Explaining the stakes for working people in opposing Moscow’s war against Ukraine is at the center of discussions that members of the Socialist Workers Party are having with working people on their doorsteps, at factory gates, truck stops, on picket lines and at protests in solidarity with Ukraine.

As part of the international campaign to win 1,600 readers to the Militant, sell 1,600 books by SWP leaders and other revolutionaries and to raise $165,000 for the Militant Fighting Fund by May 17, they are distributing thousands of copies of the March 3 statement by Jack Barnes, national secretary of the Socialist Workers Party, headlined: Defend Ukraine’s independence! For defeat of Moscow’s invasion! US troops, nuclear arms out of Europe, all of Europe!

The Militant is the only newspaper where you can gain an understanding of the class forces involved in the war and the road to defend the interests of working people. It explains the need to give unconditional support to the Ukrainian people’s right to self-determination. And why working people should oppose Washington’s sanctions on Russia that fall hardest on workers and farmers there.
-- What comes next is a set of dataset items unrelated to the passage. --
A KEGG organism pathway
Organism: Marinitoga sp. 1137 (Prokaryotes > Bacteria > Thermotogota > Marinitoga)
Only part of this genome's gene assignments is listed here.

## Reaction sequence 1
Step 1: Oxaloacetate + Acetyl-CoA => Citrate. Citrate + CoA <=> Acetyl-CoA + H2O + Oxaloacetate (R00351, EC 2.3.3.1, 2.3.3.5). Catalysed by citrate synthase: LN42_10470.
Step 2: Citrate => Isocitrate. Reaction R01325 then R01900 or R01324. No gene of this genome is placed on this step.
Step 3: Isocitrate => 2-Oxoglutarate. Isocitrate + NADP+ <=> Oxalosuccinate + NADPH + H+ (R01899, EC 1.1.1.42). Catalysed by isocitrate dehydrogenase: LN42_10440. Then: Oxalosuccinate <=> 2-Oxoglutarate + CO2 (R00268, EC 1.1.1.42). Catalysed by isocitrate dehydrogenase: LN42_10440. Alternatively: Isocitrate + NADP+ <=> 2-Oxoglutarate + CO2 + NADPH + H+ (R00267, EC 1.1.1.42). Catalysed by isocitrate dehydrogenase: LN42_10440.

## Further reactions
  3-Methyl-2-oxobutanoic acid <=> L-Valine. L-Valine + 2-Oxoglutarate <=> 3-Methyl-2-oxobutanoic acid + L-Glutamate (R01214, EC 2.6.1.42). Catalysed by branched-chain amino acid aminotransferase: LN42_01640.
  (S)-3-Methyl-2-oxopentanoic acid <=> L-Isoleucine. L-Isoleucine + 2-Oxoglutarate <=> (S)-3-Methyl-2-oxopentanoic acid + L-Glutamate (R02199, EC 2.6.1.42). Catalysed by branched-chain amino acid aminotransferase: LN42_01640.
  N-Acetyl-L-glutamate 5-semialdehyde => N-Acetylornithine. N-Acetylornithine + 2-Oxoglutarate <=> N-Acetyl-L-glutamate 5-semialdehyde + L-Glutamate (R02283, EC 2.6.1.11). Catalysed by acetylornithine/N-succinyldiaminopimelate aminotransferase: LN42_03335.
  (R)-2-Methylmalate => 2-Methylmaleate. (R)-2-Methylmalate <=> 2-Methylmaleate + H2O (R03896, EC 4.2.1.35). Catalysed by 3-isopropylmalate/(R)-2-methylmalate dehydratase large subunit: LN42_10465; 3-isopropylmalate/(R)-2-methylmalate dehydratase small subunit: LN42_10460.
  2-Methylmaleate => D-erythro-3-Methylmalate. 2-Methylmaleate + H2O <=> D-erythro-3-Methylmalate (R03898, EC 4.2.1.35). Catalysed by 3-isopropylmalate/(R)-2-methylmalate dehydratase large subunit: LN42_10465; 3-isopropylmalate/(R)-2-methylmalate dehydratase small subunit: LN42_10460.
  alpha-Isopropylmalate => 2-Isopropylmaleate. alpha-Isopropylmalate <=> 2-Isopropylmaleate + H2O (R03968, EC 4.2.1.33). Catalysed by 3-isopropylmalate/(R)-2-methylmalate dehydratase large subunit: LN42_10465; 3-isopropylmalate/(R)-2-methylmalate dehydratase small subunit: LN42_10460.
  2-Isopropylmaleate => (2R,3S)-3-Isopropylmalate. (2R,3S)-3-Isopropylmalate <=> 2-Isopropylmaleate + H2O (R04001, EC 4.2.1.33). Catalysed by 3-isopropylmalate/(R)-2-methylmalate dehydratase large subunit: LN42_10465; 3-isopropylmalate/(R)-2-methylmalate dehydratase small subunit: LN42_10460.
  L-Aspartate => 4-Phospho-L-aspartate. ATP + L-Aspartate <=> ADP + 4-Phospho-L-aspartate (R00480, EC 2.7.2.4). Catalysed by aspartate kinase: LN42_03340.
  4-Phospho-L-aspartate => L-Aspartate 4-semialdehyde. L-Aspartate 4-semialdehyde + Orthophosphate + NADP+ <=> 4-Phospho-L-aspartate + NADPH + H+ (R02291, EC 1.2.1.11). Catalysed by aspartate-semialdehyde dehydrogenase: LN42_03365.
  Links 2-Oxoglutarate + L-Phenylalanine and L-Glutamate + Phenylpyruvate. L-Phenylalanine + 2-Oxoglutarate <=> Phenylpyruvate + L-Glutamate (R00694, EC 2.6.1.1). Catalysed by aspartate aminotransferase: LN42_00175, LN42_10225.
  Links 2-Oxoglutarate + L-Tyrosine and L-Glutamate + 3-(4-Hydroxyphenyl)pyruvate. L-Tyrosine + 2-Oxoglutarate <=> 3-(4-Hydroxyphenyl)pyruvate + L-Glutamate (R00734, EC 2.6.1.1). Catalysed by aspartate aminotransferase: LN42_00175, LN42_10225.
  2-Oxoglutarate => Succinyl-CoA. 2 Reduced ferredoxin + Succinyl-CoA + CO2 + 2 H+ <=> 2 Oxidized ferredoxin + 2-Oxoglutarate + CoA (R01197, EC 1.2.7.11, 1.2.7.3). Catalysed by 2-oxoglutarate/2-oxoacid ferredoxin oxidoreductase subunit alpha: LN42_01015, LN42_09045; 2-oxoglutarate/2-oxoacid ferredoxin oxidoreductase subunit beta: LN42_01020, LN42_08395; 2-oxoglutarate ferredoxin oxidoreductase subunit delta: LN42_01010, LN42_09040; 2-oxoglutarate ferredoxin oxidoreductase subunit gamma: LN42_01025, LN42_08390.
  2-Oxoglutarate => Succinyl-CoA. 2-Oxoglutarate + CoA + NAD+ <=> Succinyl-CoA + CO2 + NADH + H+ (R08549, EC 1.2.1.105). Catalysed by dihydrolipoyl dehydrogenase: LN42_00120.
  2-Oxoadipate => Glutaryl-CoA. 2-Oxoadipate + CoA + NAD+ <=> Glutaryl-CoA + CO2 + NADH + H+ (R01933, EC 1.2.1.-). Catalysed by dihydrolipoyl dehydrogenase: LN42_00120.
  2-Oxoadipate <=> L-2-Aminoadipate. L-2-Aminoadipate + 2-Oxoglutarate <=> 2-Oxoadipate + L-Glutamate (R01939, EC 2.6.1.39). Catalysed by 2-aminoadipate transaminase: LN42_00985.
  Pyruvate => Acetyl-CoA. Pyruvate + CoA + NAD+ <=> Acetyl-CoA + CO2 + NADH + H+ (R00209, EC 1.2.1.104). Catalysed by dihydrolipoyl dehydrogenase: LN42_00120.
  Pyruvate => Acetyl-CoA. 2 Reduced ferredoxin + Acetyl-CoA + CO2 + 2 H+ <=> 2 Oxidized ferredoxin + Pyruvate + CoA (R01196, EC 1.2.7.1, 1.2.7.11). Catalysed by pyruvate ferredoxin oxidoreductase alpha subunit: porA (LN42_08340); pyruvate ferredoxin oxidoreductase beta subunit: LN42_08345; pyruvate ferredoxin oxidoreductase delta subunit: LN42_08335; pyruvate ferredoxin oxidoreductase gamma subunit: LN42_08330; 2-oxoglutarate/2-oxoacid ferredoxin oxidoreductase subunit alpha: LN42_01015, LN42_09045; 2-oxoglutarate/2-oxoacid ferredoxin oxidoreductase subunit beta: LN42_01020, LN42_08395.
  3-Methyl-2-oxobutanoic acid => 2-Methylpropanoyl-CoA. 3-Methyl-2-oxobutanoic acid + CoA + NAD+ <=> 2-Methylpropanoyl-CoA + CO2 + NADH + H+ (R01210, EC 1.2.1.25). Catalysed by dihydrolipoyl dehydrogenase: LN42_00120.
  2-Oxobutanoate => Propanoyl-CoA. 2 Oxidized ferredoxin + 2-Oxobutanoate + CoA <=> 2 Reduced ferredoxin + Propanoyl-CoA + CO2 + 2 H+ (R01199, EC 1.2.7.1). Catalysed by pyruvate ferredoxin oxidoreductase alpha subunit: porA; pyruvate ferredoxin oxidoreductase beta subunit: LN42_08345; pyruvate ferredoxin oxidoreductase delta subunit: LN42_08335; pyruvate ferredoxin oxidoreductase gamma subunit: LN42_08330.
  2-Oxobutanoate <=> (S)-2-Aminobutanoate. (S)-2-Aminobutanoate + 2-Oxoglutarate <=> 2-Oxobutanoate + L-Glutamate (R10991, EC 2.6.1.42). Catalysed by branched-chain amino acid aminotransferase: LN42_01640.
  (S)-3-Methyl-2-oxopentanoic acid => (S)-2-Methylbutanoyl-CoA. (S)-3-Methyl-2-oxopentanoic acid + CoA + NAD+ <=> (S)-2-Methylbutanoyl-CoA + CO2 + NADH + H+ (R03171, EC 1.2.1.25). Catalysed by dihydrolipoyl dehydrogenase: LN42_00120.
  Oxaloacetate <=> L-Aspartate. L-Aspartate + 2-Oxoglutarate <=> Oxaloacetate + L-Glutamate (R00355, EC 2.6.1.1). Catalysed by aspartate aminotransferase: LN42_00175, LN42_10225.
  alpha-Isopropylmalate => (2R,3S)-3-Isopropylmalate. (2R,3S)-3-Isopropylmalate <=> alpha-Isopropylmalate (R10170, EC 4.2.1.33). Catalysed by 3-isopropylmalate/(R)-2-methylmalate dehydratase large subunit: LN42_10465; 3-isopropylmalate/(R)-2-methylmalate dehydratase small subunit: LN42_10460.
  4-Methyl-2-oxopentanoate <=> L-Leucine. L-Leucine + 2-Oxoglutarate <=> 4-Methyl-2-oxopentanoate + L-Glutamate (R01090, EC 2.6.1.42). Catalysed by branched-chain amino acid aminotransferase: LN42_01640.
  4-Methyl-2-oxopentanoate => 3-Methylbutanoyl-CoA. 4-Methyl-2-oxopentanoate + CoA + NAD+ <=> 3-Methylbutanoyl-CoA + CO2 + NADH + H+ (R01651, EC 1.2.1.25). Catalysed by dihydrolipoyl dehydrogenase: LN42_00120.
  L-Alanine <=> Pyruvate. L-Alanine + Glyoxylate <=> Pyruvate + Glycine (R00369, EC 2.6.1.-). Catalysed by 2-aminoadipate transaminase: LN42_00985.
  2-(2'-Methylthio)ethylmalic acid <=> 3-(2'-Methylthio)ethylmalic acid (R08620, EC 4.2.1.170). Catalysed by 3-isopropylmalate/(R)-2-methylmalate dehydratase large subunit: LN42_10465.
  Links 2-Oxo-5-methylthiopentanoic acid and Homomethionine. 2-Oxo-5-methylthiopentanoic acid + L-Amino acid <=> Homomethionine + 2-Oxo acid (R08622, EC 2.6.1.-). Catalysed by branched-chain amino acid aminotransferase: LN42_01640.
  2-(3'-Methylthio)propylmalic acid <=> 3-(3'-Methylthio)propylmalic acid (R08624, EC 4.2.1.170). Catalysed by 3-isopropylmalate/(R)-2-methylmalate dehydratase large subunit: LN42_10465.
  Links 2-Oxo-6-methylthiohexanoic acid and Dihomomethionine. 2-Oxo-6-methylthiohexanoic acid + L-Amino acid <=> Dihomomethionine + 2-Oxo acid (R08626, EC 2.6.1.-). Catalysed by branched-chain amino acid aminotransferase: LN42_01640.
  2-(4'-Methylthio)butylmalic acid <=> 3-(4'-Methylthio)butylmalic acid (R08628, EC 4.2.1.170). Catalysed by 3-isopropylmalate/(R)-2-methylmalate dehydratase large subunit: LN42_10465.
  2-(5'-Methylthio)pentylmalic acid <=> 3-(5'-Methylthio)pentylmalic acid (R08634, EC 4.2.1.170). Catalysed by 3-isopropylmalate/(R)-2-methylmalate dehydratase large subunit: LN42_10465.
  2-(6'-Methylthio)hexylmalic acid <=> 3-(6'-Methylthio)hexylmalic acid (R08641, EC 4.2.1.170). Catalysed by 3-isopropylmalate/(R)-2-methylmalate dehydratase large subunit: LN42_10465.
  2-(7'-Methylthio)heptylmalic acid <=> 3-(7'-Methylthio)heptylmalic acid (R08645, EC 4.2.1.170). Catalysed by 3-isopropylmalate/(R)-2-methylmalate dehydratase large subunit: LN42_10465.

This pathway is 2-Oxocarboxylic acid metabolism - Marinitoga sp. 1137.
KEGG pathway marn01210
Class: Pathway map

## Modules complete in this genome
  Pyruvate oxidation, pyruvate => acetyl-CoA (M00307)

They are an obstacle to breaking through Moscow’s slanders against Ukraine and winning support for Russian toilers.

Sanctions foster the illusion that the imperialist powers can do some good for humanity when in fact they are jacking up military spending to prepare for future wars and sending troops to the region to defend their own capitalist interests at the expense of rivals and all working people.

At the same time, workers’ resistance to rising prices, speedup on the job and more is sparking interest in what is happening in Ukraine and in the program to unite workers in struggle put forward by the SWP.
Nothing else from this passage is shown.